If anything, the English-language version of the Church’s liturgical calendar curiously reinforces this - as the Christmas season concludes, and something oddly called “Ordinary Time” begins. Could anything have been more boringly named than “Ordinary Time,” this season that some have unflatteringly referred to as “the long green liturgical bore.”
Those of us who are above a certain age will, of course, remember when these green mid-winter Sundays were counted as “Sundays after Epiphany” – certainly a much more festive-sounding title, which also had the added advantage of more clearly connecting what we are doing here and now with Christ’s having revealed himself to the world. (Likewise, calling the green-colored Sundays of summer and fall “Sundays after Pentecost,” as we did for so many centuries, made the connection more obvious with the Church’s on-going mission in the present).
Traditionally, the idea of the Epiphany connected 3 important events – Christ’s manifestation to the non-Jewish world, symbolized by the 3 Wise Men; his manifestation as Son of God at his baptism by John; and the manifestation of his glory to his disciples at the wedding at Cana where he miraculously changed water into wine.

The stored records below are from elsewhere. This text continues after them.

EMBL GEMs Paenibacillus pabuli NBRC 13638: Tyrosine, Tryptophan, and Phenylalanine Metabolism
Organism: Paenibacillus pabuli NBRC 13638
21 reactions and 28 genes.
The model file names no subsystems; reactions are grouped by the subsystem or pathway that their identifiers have in BiGG, VMH, KEGG or MetaCyc.

reaction | equation | compartment | EC | gene rule | PMID
DDPA: 3-deoxy-D-arabino-heptulosonate 7-phosphate synthetase | D-Erythrose 4-phosphate + H2O + Phosphoenolpyruvate → 2-Dehydro-3-deoxy-D-arabino-heptonate 7-phosphate + Phosphate | cytosol | 2.5.1.54 | WP_062318800.1 or WP_062320094.1 | -
DHQS: 3-dehydroquinate synthase | 2-Dehydro-3-deoxy-D-arabino-heptonate 7-phosphate → 3-Dehydroquinate + Phosphate | cytosol | 4.2.3.4 | WP_062324420.1 or WP_062327412.1 | -
DHQTi: 3-dehydroquinate dehydratase, irreversible | 3-Dehydroquinate → 3-Dehydroshikimate + H2O | cytosol | 4.2.1.10 | WP_062324352.1 | -
SHK3Dr: Shikimate dehydrogenase | 3-Dehydroshikimate + H+ + NADPH ⇌ NADP+ + Shikimate | cytosol | 1.1.1.282 | WP_062328771.1 | -
SHKK: Shikimate kinase | ATP + Shikimate → ADP + H+ + Shikimate 5-phosphate | cytosol | 2.7.1.71 | WP_062324420.1 | -
PSCVT: 3-phosphoshikimate 1-carboxyvinyltransferase | Phosphoenolpyruvate + Shikimate 5-phosphate ⇌ 5-O-(1-Carboxyvinyl)-3-phosphoshikimate + Phosphate | cytosol | 2.5.1.19 | WP_062324229.1 | -
CHORS: Chorismate synthase | 5-O-(1-Carboxyvinyl)-3-phosphoshikimate → Chorismate + Phosphate | cytosol | 4.2.3.5 | WP_062327410.1 | -
ANS: Anthranilate synthase | Chorismate + L-Glutamine → Anthranilate + L-Glutamate + H+ + Pyruvate | cytosol | 4.1.3.27 | WP_062322937.1 or (WP_062327416.1 and WP_062329355.1) | -
ANPRT: Anthranilate phosphoribosyltransferase | Anthranilate + 5-Phospho-alpha-D-ribose 1-diphosphate → Diphosphate + N-(5-Phospho-D-ribosyl)anthranilate | cytosol | 2.4.2.18 | WP_062322937.1 or WP_062327627.1 | -
PRAIi: Phosphoribosylanthranilate isomerase (irreversible) | N-(5-Phospho-D-ribosyl)anthranilate → 1-(2-Carboxyphenylamino)-1-deoxy-D-ribulose 5-phosphate | cytosol | 5.3.1.24 | WP_082704318.1 | -
IGPS: Indole-3-glycerol-phosphate synthase | 1-(2-Carboxyphenylamino)-1-deoxy-D-ribulose 5-phosphate + H+ → C'-(3-Indolyl)-glycerol 3-phosphate + CO2 + H2O | cytosol | 4.1.1.48 | WP_062327418.1 | -
TRPS1: Tryptophan synthase (indoleglycerol phosphate) | C'-(3-Indolyl)-glycerol 3-phosphate + L-Serine → Glyceraldehyde 3-phosphate + H2O + L-Tryptophan | cytosol | 4.2.1.20 | WP_062327420.1 and WP_062327422.1 | -
TRPS3: Tryptophan synthase (indoleglycerol phosphate) | C'-(3-Indolyl)-glycerol 3-phosphate → Glyceraldehyde 3-phosphate + Indole | cytosol | 4.2.1.20 | WP_062327422.1 | -
TRPS2: Tryptophan synthase (indole) | Indole + L-Serine → H2O + L-Tryptophan | cytosol | 4.2.1.20 | WP_062327420.1 | -
PHETA1: Phenylalanine transaminase | 2-Oxoglutarate + L-Phenylalanine ⇌ L-Glutamate + Phenylpyruvate | cytosol | 2.6.1.9 | WP_062319010.1 or WP_062320156.1 or WP_062321610.1 or WP_062325199.1 or WP_062325741.1 or WP_062326470.1 or WP_062326698.1 or WP_062327424.1 | -
TYRTA: Tyrosine transaminase | 2-Oxoglutarate + L-Tyrosine ⇌ 3-(4-Hydroxyphenyl)pyruvate + L-Glutamate | cytosol | 2.6.1.1, 2.6.1.5, 2.6.1.57 | WP_062320156.1 or WP_062321610.1 or WP_062325199.1 or WP_062325741.1 or WP_062326698.1 or WP_062327424.1 | -
IOR2b: Indolepyruvate ferredoxin oxidoreductase (phenylpyvurate) | CoA + Phenylpyruvate + Ferredoxin (oxidized form 4:2) ⇌ CO2 + H+ + Phenylacetyl-CoA + Ferredoxin (reduced form 4:2) | cytosol | - | - | -
IORb: Indolepyruvate ferredoxin oxidoreductase | CoA + Indolepyruvate + Ferredoxin (oxidized form 4:2) ⇌ CO2 + H+ + Ferredoxin (reduced form 4:2) + S-2-(indol-3-yl)acetyl-CoA | cytosol | - | - | -
CHORM: Chorismate mutase | Chorismate → Prephenate | cytosol | 5.4.99.5 | WP_024633956.1 or WP_062318800.1 or WP_062320094.1 or WP_062327414.1 | -
PPND: Prephenate dehydrogenase | NAD+ + Prephenate → 3-(4-Hydroxyphenyl)pyruvate + CO2 + NADH | cytosol | 1.3.1.12 | WP_062327426.1 | -
PPNDH: Prephenate dehydratase | H+ + Prephenate → CO2 + H2O + Phenylpyruvate | cytosol | 4.2.1.91 | WP_062328117.1 | -

Genes: WP_062322937.1, WP_062327627.1, WP_062327416.1, WP_062329355.1, WP_024633956.1, WP_062318800.1, WP_062320094.1, WP_062327414.1, WP_062327410.1, WP_062324420.1, WP_062327412.1, WP_062324352.1, WP_062327418.1, WP_062319010.1, WP_062320156.1, WP_062321610.1, WP_062325199.1, WP_062325741.1, WP_062326470.1, WP_062326698.1, WP_062327424.1, WP_062327426.1, WP_062328117.1, WP_082704318.1, WP_062324229.1, WP_062328771.1, WP_062327420.1, WP_062327422.1
Nicotinate and nicotinamide metabolism - Xanthomonas hyacinthi
KEGG pathway xhy00760
Organism: Xanthomonas hyacinthi (Prokaryotes > Bacteria > other Gammaproteobacteria > Xanthomonas)
Only part of this genome's gene assignments is listed here.
Class: Metabolism > Metabolism of cofactors and vitamins

## Reactions
* Quinolinate => Nicotinate D-ribonucleotide. Nicotinate D-ribonucleotide + Diphosphate + CO2 <=> Quinolinate + 5-Phospho-alpha-D-ribose 1-diphosphate (R03348, EC 2.4.2.19). Catalysed by nicotinate-nucleotide pyrophosphorylase (carboxylating): nadC (FZ025_00775).
* Nicotinate D-ribonucleotide <=> Deamino-NAD+. ATP + Nicotinate D-ribonucleotide <=> Diphosphate + Deamino-NAD+ (R03005, EC 2.7.7.18). Catalysed by nicotinate-nucleotide adenylyltransferase: nadD (FZ025_20710).
* Succinate semialdehyde => Succinate. Succinate semialdehyde + NAD+ + H2O <=> Succinate + NADH + H+ (R00713, EC 1.2.1.16). Catalysed by succinate-semialdehyde dehydrogenase / glutarate-semialdehyde dehydrogenase: FZ025_00875, FZ025_12180.
* Succinate semialdehyde => Succinate. Succinate semialdehyde + NADP+ + H2O <=> Succinate + NADPH + H+ (R00714, EC 1.2.1.16, 1.2.1.79). Catalysed by succinate-semialdehyde dehydrogenase / glutarate-semialdehyde dehydrogenase: FZ025_00875, FZ025_12180.
* Nicotinate D-ribonucleotide <=> Nicotinate. Nicotinate D-ribonucleotide + Diphosphate + ADP + Orthophosphate <=> Nicotinate + 5-Phospho-alpha-D-ribose 1-diphosphate + ATP + H2O + H+ (R01724, EC 6.3.4.21). Catalysed by nicotinate phosphoribosyltransferase: pncB (FZ025_05235).
* Nicotinate D-ribonucleotide => Nicotinate D-ribonucleoside. Nicotinate D-ribonucleotide + H2O <=> Nicotinate D-ribonucleoside + Orthophosphate (R03346, EC 3.1.3.5). Catalysed by 5'-nucleotidase: FZ025_17910; 5'/3'-nucleotidase: surE (FZ025_18200).
* Deamino-NAD+ => Nicotinate D-ribonucleotide. Deamino-NAD+ + H2O <=> AMP + Nicotinate D-ribonucleotide (R03004, EC 3.6.1.22, 3.6.1.9). Catalysed by NAD+ diphosphatase: nudC (FZ025_07440); nucleoside triphosphate diphosphatase: mazG (FZ025_15540).
* NAD+ => Nicotinamide D-ribonucleotide. NAD+ + H2O <=> AMP + Nicotinamide D-ribonucleotide (R00103, EC 3.6.1.22, 3.6.1.9). Catalysed by NAD+ diphosphatase: nudC; nucleoside triphosphate diphosphatase: mazG.
* Nicotinamide D-ribonucleotide <=> NAD+. ATP + Nicotinamide D-ribonucleotide <=> Diphosphate + NAD+ (R00137, EC 2.7.7.18). Catalysed by nicotinate-nucleotide adenylyltransferase: nadD.
* NAD+ <=> NADP+. NADPH + NAD+ + H+ <=> NADP+ + NADH + H+ (R13176, EC 7.1.1.1). Catalysed by proton-translocating NAD(P)+ transhydrogenase subunit beta: FZ025_12175.
* Nicotinamide D-ribonucleotide => Nicotinamide-beta-riboside. Nicotinamide D-ribonucleotide + H2O <=> Nicotinamide-beta-riboside + Orthophosphate (R02323, EC 3.1.3.5). Catalysed by 5'-nucleotidase: FZ025_17910; 5'/3'-nucleotidase: surE.
MapMan bin: Coenzyme metabolism > NAD/NADP biosynthesis > de-novo pathway > quinolinate phosphoribosyl transferase
Species: Ananas comosus
Database: MapMan bin assignment (PLAZA 5.0)
Identifier: 7.9.1.3
Parent terms: is a Coenzyme metabolism > NAD/NADP biosynthesis > de-novo pathway

Genes assigned to this bin (1):
- LOC109703661 (nicotinate-nucleotide pyrophosphorylase [carboxylating], chloroplastic)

Of those three, it was Jesus’ baptism (commemorated officially last week), which marked his first public appearance as an adult, the beginning of his public life and ministry, the formal start of the work he came into the world to do. In linking Christmas with “Ordinary Time” in the Church’s calendar, the baptism of the Lord links his coming into the world then with our time today, with the ordinary lives we all live here and now in the present. Today’s Gospel [John 1:29-34] gives us a kind of extended meditation on what actually happened when Jesus was baptized – and what that actually has to do with us, who (as we just heard St. Paul say) have been called to be holy [1 Corinthians 1:2].
At his baptism, God the Father formally identified Jesus as his Son and symbolically anointed him for his mission – not with oil, as kings and queens and bishops and priests are anointed for their mission, but with the Holy Spirit himself. John testified that he did not know Jesus, until he saw the Spirit come down like a dove from heaven and remain upon him.
Whatever John may have already known or not known about Jesus in human terms, it was only after Jesus’ baptism that John really got to know Jesus as who he really is – the Son of God, who existed before him. Jesus took the initiative to come to John – and not just to John, of course, but to all of us as well, to the whole world, in fact, whose sin, he the Lamb of God, has come to take away.
At our own baptism, we in turn identified ourselves with Jesus, so as to be united with him in a new relationship with God and with the world – as adopted children of God the Father, through the power of the Holy Spirit. In the words of Paulist founder, Fr. Isaac Hecker: “In proportion as the Holy Spirit takes possession and direction of our soul will our intelligence increase in light, our hearts in love, and our will in liberty” [Notes on the Holy Spirit, 1870s-18880s].
The same Holy Spirit, who identified Jesus as the one who takes away the sin of the world, that same Holy Spirit remained upon him eventually to be passed on by the Risen Lord to his disciples with the injunction to be agents of that very same forgiveness – something certainly as much needed in our contentious and troubled world today as it was in Jesus’ day. All who call upon the name of our Lord Jesus Christ [1 Corinthians 1:2] share in that great experience of forgiveness, through which Jesus has come to us as he once came to John. Jesus is, in person, God himself coming to us so that we can come to know God and what God is enabling us to become, forgiven people who have thus been empowered to become people of forgiveness.
If Christmas was all about Jesus’ initial coming into the world, “Ordinary Time” – our time, our ordinary time day-by-day, here and now – is the time for us to continue to get to know him. Doing that is a life-long task – which fills the ordinariness of life with the most extraordinary possibilities.
Homily for the 2nd Sunday in Ordinary Time, January 16, 2011, Immaculate Conception Church, Knoxville, TN.